On Thu, 2026-05-14 at 12:38 +0200, Seth via Boost wrote:
> It seems you are referring to optional features.
>
> GitLab can even be self-hosted from official packages, or you
> can compile the community edition from source yourself
>
> # Clone GitLab repository
> sudo -u git -H git clone
>
https://gitlab.com/gitlab-org/gitlab-foss.git -b <X-Y-stable>
> gitlab
>
> Full docs
https://docs.gitlab.com/install/self_compiled/
>
> I may not be fully aware of additional licensing constraints
> so I welcome anyone who has a comparison matrix of
> licensing/hosting/support options. I know several people who
> self-host GitLab for free.
If you'll accept using Docker or a Docker-compatible runtime,
then it becomes trivial to host, backup, and update GitLab.

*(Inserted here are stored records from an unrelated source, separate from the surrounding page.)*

AGORA2 Escherichia coli p0305293 4, a genome-scale metabolic model of Escherichia coli p0305293 4: subsystems with one or two reactions

Carbon fixation pathways in prokaryotes
1. 3-Hydroxypropionyl-CoA hydro-lyase (3HPCOAHL)
   3-hydroxypropanoyl-CoA(4-) ⇌ Water + acryloyl-CoA(4-)  (cytosol)
   Genes: ECP03052934_RS22870 or ECP03052934_RS14835

Benzoate degradation
1. 3-oxoadipyl-CoA thiolase (3OXCOAT), EC 2.3.1.174
   Coenzyme A + 3-Oxoadipyl-CoA → Acetyl-CoA + Succinyl-CoA  (cytosol)

Aminobenzoate degradation
1. 4-Nitrophenyl phosphate phosphohydrolase (4NTPPH2), EC 3.1.3.1, 3.1.3.2, 3.1.3.41
   4-nitrophenyl phosphate(2-) + Water → proton + hydrogenphosphate + 4-Hydroxynitrobenzene, p-Nitrophenol  (cytosol)
   Genes: ECP03052934_RS03970
2. Acylamide aminohydrolase (BZAMAH), EC 3.5.1.4
   Benzamide + Water → benzoate + Ammonium  (cytosol)
   Genes: ECP03052934_RS03345

Beta-alanine metabolism
1. Aminobutyraldehyde Dehydrogenase (ABUTD), EC 1.2.1.-, 1.2.1.19, 1.2.1.3
   4-Aminobutanal + Water + Nicotinamide adenine dinucleotide → 4-Aminobutanoate + 2 proton + Nicotinamide adenine dinucleotide - reduced  (cytosol)
   Genes: ECP03052934_RS09830
2. Aspartate 1-Decarboxylase (ASP1DC), EC 4.1.1.11, 4.1.1.15
   L-aspartate + proton → beta-alanine + Carbon dioxide  (cytosol)
   Genes: 1116092.3.520.peg

Transport, extracellular
1. Benzamide diffusion extracellular to periplasm (BZAMtex)
   Benzamide [extracellular space] ⇌ Benzamide [periplasm]

Biosynthesis of siderophore group nonribosomal peptides
1. isochorismatase (ICHORT), EC 3.3.2.1
   Water + Isochorismate → 2,3-Dihydro-2,3-dihydroxybenzoate + Pyruvate  (cytosol)
   Genes: ECP03052934_RS04990
2. 2,3-dihydro-2,3-dihydroxybenzoate dehydrogenase (DHBD), EC 1.3.1.28
   2,3-Dihydro-2,3-dihydroxybenzoate + Nicotinamide adenine dinucleotide ⇌ 2,3-Dihydroxybenzoate + proton + Nicotinamide adenine dinucleotide - reduced  (cytosol)
   Genes: ECP03052934_RS04995

Nucleotide sugar metabolism
1. Glucose-1-Phosphate Thymidylyltransferase (G1PTT), EC 2.7.7.24
   dTTP + D-Glucose 1-phosphate + proton → dTDP-glucose(2-) + Diphosphate  (cytosol)
   Genes: ECP03052934_RS03875 or ECP03052934_RS22580 or ECP03052934_RS13265
2. DTDPglucose 4, 6-Dehydratase (TDPGDH), EC 4.2.1.46
   dTDP-glucose(2-) → dTDP-4-dehydro-6-deoxy-alpha-D-glucose(2-) + Water  (cytosol)
   Genes: ECP03052934_RS13225 or ECP03052934_RS13275 or ECP03052934_RS22575

Heparan sulfate degradation
1. B-galactosidase (Lactulose) (GALASE_LACTL)
   Water + Lactulose → D-Fructose + D-Galactose  (cytosol)
   Genes: 1116092.3.730_12.peg

tRNA Charging
1. glutamyl-tRNA reductase (GLUTRR), EC 1.2.1.70
   L-Glutamyl-tRNA(Glu) + proton + Nicotinamide adenine dinucleotide phosphate - reduced → L-Glutamate 1-semialdehyde + Nicotinamide adenine dinucleotide phosphate + tRNA (Glu)  (cytosol)
   Genes: ECP03052934_RS08495
2. Glutamyl-tRNA synthetase (GLUTRS), EC 6.1.1.17
   ATP + L-glutamate + tRNA (Glu) → AMP + L-Glutamyl-tRNA(Glu) + Diphosphate  (cytosol)
   Genes: ECP03052934_RS15090

Miscellaneous
1. Carboxylic Acid Dissociation (H2CO3D), EC 4.2.1.1
   Carbon dioxide + Water ⇌ proton + Bicarbonate  (cytosol)
   Genes: ECP03052934_RS03780 or ECP03052934_RS02745

Squalene and cholesterol synthesis
1. Isopentenyl-Diphosphate D-Isomerase (IPDDI), EC 5.3.3.2
   Isopentenyl diphosphate ⇌ Dimethylallyl diphosphate  (cytosol)
   Genes: ECP03052934_RS17655

Oxidative phosphorylation
1. Inorganic Diphosphatase (PPA), EC 3.6.1.1
   Water + Diphosphate → proton + 2 hydrogenphosphate  (cytosol)
   Genes: ECP03052934_RS24975

Selenoamino acid metabolism
1. Selenophosphate Synthase (SELNPS), EC 2.7.9.3
   ATP + Water + Selenide → AMP + hydrogenphosphate + Selenophosphate  (cytosol)
   Genes: ECP03052934_RS11780

Naphthalene degradation
1. Acetyl-CoA:acetoacetyl-CoA transferase, alpha subunit (EC 2.8.3.8) (SNCOAT), EC 2.8.3.-
   Naphthyl-2-methyl-succinic acid + Succinyl-CoA ⇌ Naphthyl-2-methyl-succinyl-CoA + Succinate  (cytosol)
   Genes: ECP03052934_RS11410 and ECP03052934_RS11410
One subsystem of SRR9205966.asm1 (Gibbons-Lab/2021_microbiome_course_data), a genome-scale metabolic model of an organism or community that the file does not name: 15 reactions and 15 genes.
The model file names no subsystems; reactions are grouped by the subsystem or pathway that their identifiers have in BiGG, VMH, KEGG or MetaCyc.

1. 3-sulfino-alanine transaminase (irreversible), EC 2.6.1.1
   3-Sulfino-L-alanine + 2-Oxoglutarate + H+ <=> 3-Sulfinopyruvate + L-Glutamate  (cytosol)
   Genes: k141_1_124 or k141_47_24

2. Adenylyl-sulfate kinase, EC 2.7.1.25
   Adenosine 5'-phosphosulfate + ATP => ADP + H+ + 3'-Phosphoadenylyl sulfate  (cytosol)

3. Phosphoadenylyl-sulfate reductase (thioredoxin), EC 1.8.4.8
   3'-Phosphoadenylyl sulfate + Reduced thioredoxin => 2 H+ + Adenosine 3',5'-bisphosphate + Sulfite + Oxidized thioredoxin  (cytosol)
   Genes: k141_16_14 or k141_49_197 or k141_73_36

4. 3',5'-bisphosphate nucleotidase, EC 3.1.3.7, 3.1.3.97
   H2O + Adenosine 3',5'-bisphosphate => AMP + Phosphate  (cytosol)
   Genes: k141_12_34

5. Sulfite reductase (NADPH2), EC 1.8.1.2
   5 H+ + 3 Nicotinamide adenine dinucleotide phosphate - reduced + Sulfite => 3 H2O + Hydrogen sulfide + 3 Nicotinamide adenine dinucleotide phosphate  (cytosol)
   Genes: k141_12_28

6. Cysteine synthase, EC 2.5.1.47, 2.5.1.65
   O-Acetyl-L-serine + Hydrogen sulfide => Acetate + L-Cysteine + H+  (cytosol)
   Genes: k141_1_90 or k141_75_23

7. Cysteine Desulfhydrase, EC 4.4.1.1, 4.4.1.28, 4.4.1.8
   L-Cysteine + H2O => Hydrogen sulfide + Ammonium + Pyruvate  (cytosol)
   Genes: k141_46_5 or k141_47_24 or k141_75_23

8. Cysteine synthase, EC 2.5.1.47, 2.5.1.65
   O-Acetyl-L-serine + Hydrogen sulfide => Acetate + L-Cysteine + H+  (cytosol)
   Genes: k141_1_90

9. Cysteine transaminase, EC 2.6.1.1, 2.6.1.3
   2-Oxoglutarate + L-Cysteine => L-Glutamate + Mercaptopyruvate  (cytosol)
   Genes: k141_1_124 or k141_47_24

10. Alanyl aminopeptidase (cys-gly), EC 3.4.11.1, 3.4.11.2, 3.4.11.23, 3.4.13.-, 3.4.13.18
   Cys Gly + H2O => L-Cysteine + Glycine  (cytosol)
   Genes: k141_14_48 or k141_16_8 or k141_42_151 or k141_57_110

11. ASPA2
   3-Sulfino-L-alanine + 2-Oxoglutarate + H+ => 3-Sulfinopyruvate + L-Glutamate  (cytosol)

12. Serine O-acetyltransferase, EC 2.3.1.30
   Acetyl-CoA + L-Serine <=> O-Acetyl-L-serine + Coenzyme A  (cytosol)
   Genes: k141_49_7

13. Cysteine synthase  Thiosulfate, EC 2.5.1.47, 2.5.1.49, 4.2.99.8
   O-Acetyl-L-serine + Reduced thioredoxin + Thiosulfate => Acetate + L-Cysteine + H+ + Sulfite + Oxidized thioredoxin  (cytosol)
   Genes: k141_1_90 or k141_75_23

14. O-acetyl-L-serine sulfhydrylase, EC 2.5.1.47
   O-Acetyl-L-serine + Thiosulfate => Acetate + S-Sulfo-L-cysteine  (cytosol)
   Genes: k141_1_90

15. S-sulfo-L-cysteine sulfite lyase
   2 Reduced glutathione + S-Sulfo-L-cysteine => L-Cysteine + Oxidized glutathione + H+ + Sulfite  (cytosol)

Subsystem: Cysteine Metabolism
# De Novo Triacylglycerol Biosynthesis TG(18:1(11Z)/14:0/22:5(4Z,7Z,10Z,13Z,16Z)) (SMP0021673, PW022548)

Organism: Homo sapiens
Category: Metabolite Pathway / Metabolic

## Description
A triglyceride (TG, triacylglycerol, TAG, or triacylglyceride) is an ester derived from glycerol and three fatty acids. Triglycerides are the main constituents of body fat in humans and other animals, as well as vegetable fat. They are also present in the blood to enable the bidirectional transference of adipose fat and blood glucose from the liver, and are a major component of human skin oils. (Wikipedia) De novo biosynthesis of triglycerides is also known as the phosphatidic acid pathway, and it is mainly associated with the liver and adipose tissue. All membrane-localized enzymes are coloured dark green in the image. First, dihydroxyacetone phosphate (or glycerone phosphate) from glycolysis is used by the cytosolic enzyme glycerol-3-phosphate dehydrogenase [NAD(+)] to synthesize sn-glycerol 3-phosphate. Second, the mitochondrial outer membrane enzyme glycerol-3-phosphate acyltransferase esterifies an acyl-group to the sn-1 position of sn-glycerol 3-phosphate to form 1-acyl-sn-glycerol 3-phosphate (lysophosphatidic acid or LPA). The next three steps are localized to the endoplasmic reticulum membrane. The enzyme 1-acyl-sn-glycerol-3-phosphate acyltransferase converts LPA into phosphatidic acid (1,2-diacyl-sn-glycerol 3-phosphate) by esterifying an acyl-group to the sn-2 position of the glycerol backbone. Next, magnesium-dependent phosphatidate phosphatase catalyzes the conversion of phosphatidic acid into diacylglycerol. Last, the enzyme diacylglycerol O-acyltransferase synthesizes triacylglycerol from diacylglycerol and a fatty acyl-CoA.

## Reactions and transport
1. NADH + Dihydroxyacetone phosphate + Hydrogen Ion => NAD + Glycerol 3-phosphate; enzyme: Glycerol-3-phosphate dehydrogenase [NAD(+)], cytoplasmic (GPD1)
2. Glycerol 3-phosphate + cis-Vaccenoyl-CoA => Coenzyme A + LPA(18:1(11Z)/0:0); enzyme: Glycerol-3-phosphate acyltransferase 1, mitochondrial (GPAM)
3. Tetradecanoyl-CoA + LPA(18:1(11Z)/0:0) => Coenzyme A + PA(18:1(11Z)/14:0); enzyme: 1-acyl-sn-glycerol-3-phosphate acyltransferase alpha (AGPAT1)
4. Water + PA(18:1(11Z)/14:0) => DG(18:1(11Z)/14:0/0:0) + Phosphate; enzyme: Phosphatidate phosphatase LPIN1 (LPIN1)
5. DG(18:1(11Z)/14:0/0:0) + Osbondoyl-CoA => Coenzyme A + TG(18:1(11Z)/14:0/22:5(4Z,7Z,10Z,13Z,16Z)); enzyme: Diacylglycerol O-acyltransferase 1 (DGAT1)

## Linked pathways
Glycolysis via Dihydroxyacetone phosphate

## Proteins
Glycerol-3-phosphate acyltransferase 1, mitochondrial (GPAM, Q9HCL2); Glycerol-3-phosphate dehydrogenase [NAD(+)], cytoplasmic (GPD1, P21695); 1-acyl-sn-glycerol-3-phosphate acyltransferase alpha (AGPAT1, Q99943); Diacylglycerol O-acyltransferase 1 (DGAT1, O75907); Phosphatidate phosphatase LPIN1 (LPIN1, Q14693)

## Metabolites
Coenzyme A; DG(18:1(11Z)/14:0/0:0); Dihydroxyacetone phosphate; Glycerol 3-phosphate; Hydrogen Ion; LPA(18:1(11Z)/0:0); NAD; NADH; Osbondoyl-CoA; PA(18:1(11Z)/14:0); Phosphate; TG(18:1(11Z)/14:0/22:5(4Z,7Z,10Z,13Z,16Z)); Tetradecanoyl-CoA; Water; cis-Vaccenoyl-CoA

## References
PMID 18238778, PMID 21873652, PMID 16214399, PMID 8944226, PMID 24549054, PMID 7772607, PMID 14702039, PMID 17974005
Polyketide sugar unit biosynthesis - Bacillus thuringiensis BMB171
KEGG pathway btb00523
Organism: Bacillus thuringiensis BMB171 (Prokaryotes > Bacteria > Bacilli > Bacillus)
Class: Metabolism > Metabolism of terpenoids and polyketides

dTDP-L-Rha biosynthesis, Glc-1P => dTDP-L-Rha (module M00793, complete in this genome):
(1) D-Glucose 1-phosphate => dTDP-glucose. dTTP + D-Glucose 1-phosphate <=> Diphosphate + dTDP-glucose (R02328, EC 2.7.7.24). Catalysed by glucose-1-phosphate thymidylyltransferase: BMB171_C1072, BMB171_C4865.
(2) dTDP-glucose => dTDP-4-oxo-6-deoxy-D-glucose. dTDP-glucose <=> dTDP-4-oxo-6-deoxy-D-glucose + H2O (R06513, EC 4.2.1.46). Catalysed by dTDP-glucose 4,6-dehydratase: rfbB (BMB171_C1074), BMB171_C4862.
(3) dTDP-4-oxo-6-deoxy-D-glucose <=> dTDP-4-dehydro-beta-L-rhamnose (R06514, EC 5.1.3.13). Catalysed by dTDP-4-dehydrorhamnose 3,5-epimerase: rfbC (BMB171_C1073), BMB171_C4864.
(4) dTDP-4-dehydro-beta-L-rhamnose => dTDP-L-rhamnose. dTDP-L-rhamnose + NADP+ <=> dTDP-4-dehydro-beta-L-rhamnose + NADPH + H+ (R02777, EC 1.1.1.133). Catalysed by dTDP-4-dehydrorhamnose reductase: rfbD (BMB171_C1075), BMB171_C4863.

Compounds on the map:
D-Glucose 1-phosphate; dTDP-4-dehydro-beta-L-rhamnose; dTDP-glucose; dTDP-6-deoxy-beta-L-talose; dTDP-L-rhamnose; dTDP-4-amino-4,6-dideoxy-D-glucose; dTDP-D-glucuronate; dTDP-3,4-dioxo-2,6-dideoxy-D-glucose; dTDP-D-fucose; dTDP-4-dimethylamino-4,6-dideoxy-5-C-methyl-D-allose; dTDP-4-oxo-5-C-methyl-L-rhamnose; dTDP-4-amino-4,6-dideoxy-5-C-methyl-D-allose; dTDP-4-oxo-6-deoxy-D-glucose; dTDP-3-oxo-6-deoxy-D-glucose; dTDP-3-oxo-4,6-dideoxy-D-glucose; dTDP-3-amino-3,4,6-trideoxy-D-glucose; dTDP-D-desosamine; dTDP-6-deoxy-D-allose; dTDP-3-methyl-4-oxo-2,6-dideoxy-L-allose; dTDP-L-mycarose; Maltol; dTDP-L-megosamine; dTDP-L-olivose; dTDP-L-oleandrose; dTDP-4-oxo-2,6-dideoxy-D-glucose; dTDP-3-amino-3,6-dideoxy-D-glucose; dTDP-4-oxo-6-deoxy-D-allose; dTDP-4-oxo-2,6-dideoxy-L-mannose; dTDP-4-oxo-2,6-dideoxy-D-allose; dTDP-D-mycaminose; dTDP-3-amino-2,3,6-trideoxy-4-keto-D-glucose; dTDP-5-dimethyl-L-lyxose; dTDP-3-oxo-2,6-dideoxy-D-glucose; dTDP-2,6-dideoxy-D-kanosamine; dTDP-D-angolosamine; dTDP-4-oxo-2,3,6-trideoxy-D-glucose; dTDP-4-amino-2,3,4,6-tetradeoxy-D-glucose; dTDP-D-forosamine; dTDP-3-methyl-4-oxo-2,6-dideoxy-D-glucose; dTDP-3-amino-3,6-dideoxy-alpha-D-galactopyranose; dTDP-3-dimethylamino-3,6-dideoxy-alpha-D-galactopyranose; dTDP-3-dehydro-6-deoxy-alpha-D-galactopyranose; dTDP-3-acetamido-3,6-dideoxy-alpha-D-galactopyranose; dTDP-alpha-D-fucofuranose; dTDP-3-O-methyl-4-oxo-2,6-dideoxy-L-mannose; dTDP-3-N,N-dimethylamino-2,3,6-trideoxy-4-keto-D-glucose; dTDP-3-N,N-dimethylamino-4-oxo-2,3,6-trideoxy-L-allose; dTDP-4-hydroxyamino-4,6-dideoxy-alpha-D-glucose; dTDP-4-deoxy-4-thio-alpha-D-digitoxose; dTDP-3-O-methyl-beta-L-rhamnose; dTDP-4-oxo-alpha-D-xylose; dTDP-4-oxo-2-deoxy-alpha-D-pentos-2-ene; dTDP-4-oxo-2-deoxy-beta-L-xylose; dTDP-4-amino-2,4-dideoxy-beta-L-xylose; dTDP-4-methylamino-2,4-dideoxy-beta-L-xylose; dTDP-4-ethylamino-3-O-methyl-2,4-dideoxy-L-threo-pentopyranose; dTDP-3-methyl-4-oxo-alpha-D-ribopyranose; dTDP-madurosamine

Modules complete in this genome:
* dTDP-L-Rha biosynthesis, Glc-1P => dTDP-L-Rha (M00793)

Related pathways:
* Novobiocin biosynthesis; Amino sugar and nucleotide sugar metabolism; Streptomycin biosynthesis
Reaction sequence 7
Step 1: GTP => Formamidopyrimidine nucleoside triphosphate. GTP + H2O <=> Formamidopyrimidine nucleoside triphosphate (R00428, EC 3.5.4.16). Catalysed by GTP cyclohydrolase IA: C4K39_0968, C4K39_6291; GTP cyclohydrolase IB: C4K39_3486.
Step 2: Formamidopyrimidine nucleoside triphosphate => 2,5-Diaminopyrimidine nucleoside triphosphate. Formamidopyrimidine nucleoside triphosphate + H2O <=> 2,5-Diaminopyrimidine nucleoside triphosphate + Formate (R05046, EC 3.5.4.16). Catalysed by GTP cyclohydrolase IA: C4K39_0968, C4K39_6291; GTP cyclohydrolase IB: C4K39_3486.
Step 3: 2,5-Diaminopyrimidine nucleoside triphosphate <=> 2,5-Diamino-6-(5'-triphosphoryl-3',4'-trihydroxy-2'-oxopentyl)-amino-4-oxopyrimidine (R05048, EC 3.5.4.16). Catalysed by GTP cyclohydrolase IA: C4K39_0968, C4K39_6291; GTP cyclohydrolase IB: C4K39_3486.
Step 4: 2,5-Diamino-6-(5'-triphosphoryl-3',4'-trihydroxy-2'-oxopentyl)-amino-4-oxopyrimidine => 7,8-Dihydroneopterin 3'-triphosphate. 7,8-Dihydroneopterin 3'-triphosphate + H2O <=> 2,5-Diamino-6-(5'-triphosphoryl-3',4'-trihydroxy-2'-oxopentyl)-amino-4-oxopyrimidine (R04639, EC 3.5.4.16). Catalysed by GTP cyclohydrolase IA: C4K39_0968, C4K39_6291; GTP cyclohydrolase IB: C4K39_3486.
Step 5: 7,8-Dihydroneopterin 3'-triphosphate => Dihydroneopterin phosphate. Reaction R04638. No gene of this genome is placed on this step.
Step 6: Dihydroneopterin phosphate => 7,8-Dihydroneopterin. Reaction R04621. No gene of this genome is placed on this step.
* Alternative to steps 5-6: 7,8-Dihydroneopterin 3'-triphosphate => 7,8-Dihydroneopterin. 7,8-Dihydroneopterin 3'-triphosphate + 3 H2O <=> 7,8-Dihydroneopterin + 3 Orthophosphate (R04620, EC 3.1.3.1). Catalysed by alkaline phosphatase D: C4K39_0870, C4K39_2222.
Step 7: 7,8-Dihydroneopterin => 6-(Hydroxymethyl)-7,8-dihydropterin. 7,8-Dihydroneopterin <=> Glycolaldehyde + 6-(Hydroxymethyl)-7,8-dihydropterin (R03504, EC 4.1.2.25). Catalysed by 7,8-dihydroneopterin aldolase/epimerase/oxygenase: C4K39_4015.
Step 8: 6-(Hydroxymethyl)-7,8-dihydropterin => 6-Hydroxymethyl-7,8-dihydropterin diphosphate. ATP + 6-(Hydroxymethyl)-7,8-dihydropterin <=> AMP + 6-Hydroxymethyl-7,8-dihydropterin diphosphate (R03503, EC 2.7.6.3). Catalysed by 2-amino-4-hydroxy-6-hydroxymethyldihydropteridine diphosphokinase: C4K39_4016, C4K39_4376.
Step 9: From the product of step 7: 6-(Hydroxymethyl)-7,8-dihydropterin => Dihydropteroate. 6-(Hydroxymethyl)-7,8-dihydropterin + 4-Aminobenzoate <=> Dihydropteroate + H2O (R03066, EC 2.5.1.15). Catalysed by dihydropteroate synthase: C4K39_0830.
Step 10: From the product of step 8: 6-Hydroxymethyl-7,8-dihydropterin diphosphate => Dihydropteroate. 6-Hydroxymethyl-7,8-dihydropterin diphosphate + 4-Aminobenzoate <=> Diphosphate + Dihydropteroate (R03067, EC 2.5.1.15). Catalysed by dihydropteroate synthase: C4K39_0830.
Step 11: Dihydropteroate => Dihydrofolate. ATP + Dihydropteroate + L-Glutamate <=> ADP + Orthophosphate + Dihydrofolate (R02237, EC 6.3.2.12, 6.3.2.17). Catalysed by dihydrofolate synthase / folylpolyglutamate synthase: C4K39_2119.
Step 12: Dihydrofolate <=> Tetrahydrofolate. Tetrahydrofolate + NAD+ <=> Dihydrofolate + NADH + H+ (R00936, EC 1.5.1.3). Catalysed by dihydrofolate reductase: C4K39_3782. Alternatively: Tetrahydrofolate + NADP+ <=> Dihydrofolate + NADPH + H+ (R00939, EC 1.5.1.3). Catalysed by dihydrofolate reductase: C4K39_3782.
A KEGG organism pathway
Organism: Legionella adelaidensis (Prokaryotes > Bacteria > other Gammaproteobacteria > Legionella) (part 5 of 5)

## Further reactions
* Hydroxyproline <=> L-1-Pyrroline-3-hydroxy-5-carboxylate. Hydroxyproline + NAD+ <=> L-1-Pyrroline-3-hydroxy-5-carboxylate + NADH + H+ (R03291, EC 1.5.1.2). Catalysed by pyrroline-5-carboxylate reductase: proC.
* Hydroxyproline <=> L-1-Pyrroline-3-hydroxy-5-carboxylate. Hydroxyproline + NADP+ <=> L-1-Pyrroline-3-hydroxy-5-carboxylate + NADPH + H+ (R03293, EC 1.5.1.2). Catalysed by pyrroline-5-carboxylate reductase: proC.
* alpha-D-Ribose 1-phosphate <=> D-Ribose 5-phosphate (R01057, EC 5.4.2.2, 5.4.2.7). Catalysed by phosphopentomutase: deoB (NCTC12735_01142); phosphomannomutase / phosphoglucomutase: algC.
* UMP <=> UTP. UTP + H2O <=> UMP + Diphosphate (R00662, EC 3.6.1.-). Catalysed by nucleoside triphosphate pyrophosphatase: yhdE.
* UMP <=> Uridine. UMP + H2O <=> Uridine + Orthophosphate (R00963, EC 3.1.3.5, 3.1.3.-). Catalysed by 5'/3'-nucleotidase: surE; pyrimidine 5'-nucleotidase: yjjG.
* UMP <=> Uridine. UTP + Uridine <=> UDP + UMP (R00967). Catalysed by uridine kinase: udk_1, udk_2.
* UMP <=> Uridine. GTP + Uridine <=> GDP + UMP (R00968, EC 2.7.1.48). Catalysed by uridine kinase: udk_1, udk_2.
* UMP <=> Uridine. ITP + Uridine <=> IDP + UMP (R00970). Catalysed by uridine kinase: udk_1, udk_2.
* UMP <=> Uridine. dGTP + Uridine <=> dGDP + UMP (R01880). Catalysed by uridine kinase: udk_1, udk_2.
* UMP <=> Uridine. dTTP + Uridine <=> dTDP + UMP (R02097). Catalysed by uridine kinase: udk_1, udk_2.
* UMP <=> Uridine. dCTP + Uridine <=> dCDP + UMP (R02327). Catalysed by uridine kinase: udk_1, udk_2.
* UMP <=> Uridine. dUTP + Uridine <=> dUDP + UMP (R02332). Catalysed by uridine kinase: udk_1, udk_2.
* Thiamin diphosphate <=> Thiamin triphosphate. Thiamin diphosphate + ADP <=> Thiamin triphosphate + AMP (R11319, EC 2.7.4.3). Catalysed by adenylate kinase: adk.
* Inositol 1-phosphate <=> myo-Inositol. Inositol 1-phosphate + H2O <=> myo-Inositol + Orthophosphate (R01185, EC 3.1.3.25). Catalysed by myo-inositol-1(or 4)-monophosphatase: suhB.
* Menaquinone <=> Menaquinol. Menaquinone + H+ + NADH <=> Menaquinol + NAD+ (R02964, EC 1.6.5.2). Catalysed by NAD(P)H dehydrogenase (quinone): wrbA (NCTC12735_01138).
* 2-Polyprenyl-6-methoxyphenol <=> 2-Polyprenyl-6-methoxy-1,4-benzoquinone. 2-Polyprenyl-6-methoxyphenol + Oxygen <=> 2-Polyprenyl-6-methoxy-1,4-benzoquinone + H2O (R08773, EC 1.14.13.-). Catalysed by 2-octaprenyl-6-methoxyphenol hydroxylase: ubiH_2.
* 2-Polyprenyl-6-methoxy-1,4-benzoquinone <=> 2-Polyprenyl-3-methyl-6-methoxy-1,4-benzoquinone. 2-Polyprenyl-6-methoxy-1,4-benzoquinone + S-Adenosyl-L-methionine <=> 2-Polyprenyl-3-methyl-6-methoxy-1,4-benzoquinone + S-Adenosyl-L-homocysteine (R08774). Catalysed by demethylmenaquinone methyltransferase / 2-methoxy-6-polyprenyl-1,4-benzoquinol methylase: ubiE_2.
* 2-Polyprenyl-3-methyl-6-methoxy-1,4-benzoquinone <=> 2-Polyprenyl-3-methyl-5-hydroxy-6-methoxy-1,4-benzoquinone. 2-Polyprenyl-3-methyl-6-methoxy-1,4-benzoquinone + Reduced acceptor + Oxygen <=> 2-Polyprenyl-3-methyl-5-hydroxy-6-methoxy-1,4-benzoquinone + Acceptor + H2O (R08775, EC 1.14.13.-). Catalysed by 3-demethoxyubiquinol 3-hydroxylase: coq7.
* Links Ubiquinol and Ubiquinone. 2 Ubiquinol + Oxygen + 4 H+ <=> 2 Ubiquinone + 2 H2O + 4 H+ (R11325, EC 7.1.1.7). Catalysed by cytochrome bd ubiquinol oxidase subunit I: cydA (NCTC12735_01690); cytochrome bd ubiquinol oxidase subunit II: cydB (NCTC12735_01689).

https://hub.docker.com/r/gitlab/gitlab-ce
https://docs.gitlab.com/install/docker/installation/#install-gitlab-by-using-docker-compose
The setup to get a running instance is straightforward and can
be done is under 5 minutes. Slightly more involved is setting up
email, any firewalls, configuring the application, and "tuning"
it for performance/resource usage.
Out of the box, a busy instance might use 10-50GB of memory but
this can be managed by configuring task/worker counts, etc.
Some of the default settings are not ideal. It requires a full
comb-through alongside the documentation on first setup, and
then some effort to track "new" settings after each update.
Depending on your bandwidth/storage needs, and whether any small
amount of downtime is acceptible, will add some complexity to
both the setup and backup/update/maintenance aspects.
A complete backup might be trivial if massive files and other
artifacts/images aren't stored in the instance.
Without Docker or compatible tool, it's slightly less turnkey
but still doable for a competent sysadmin. Less intuitive but
important knowledge is most comprehensively documented.
For example, it's critical to update to the latest minor release
before updating to the next major release, and between each
update it's critical to verify that all "background" tasks have
completed. There are more such cases but it's quite manageable.
Just follow the instructions exactly and don't make assumptions.
While GitLab the company is causing a stir at the moment, and
while GitLab the software has become "feature rich" it's still a
decent platform for folks who are used to GitHub the platform.
I've been self-hosting GitLab for myself and companies/projects
for a long time. I don't like where the product is going but I'm
still willing to recommend others at least give it a chance.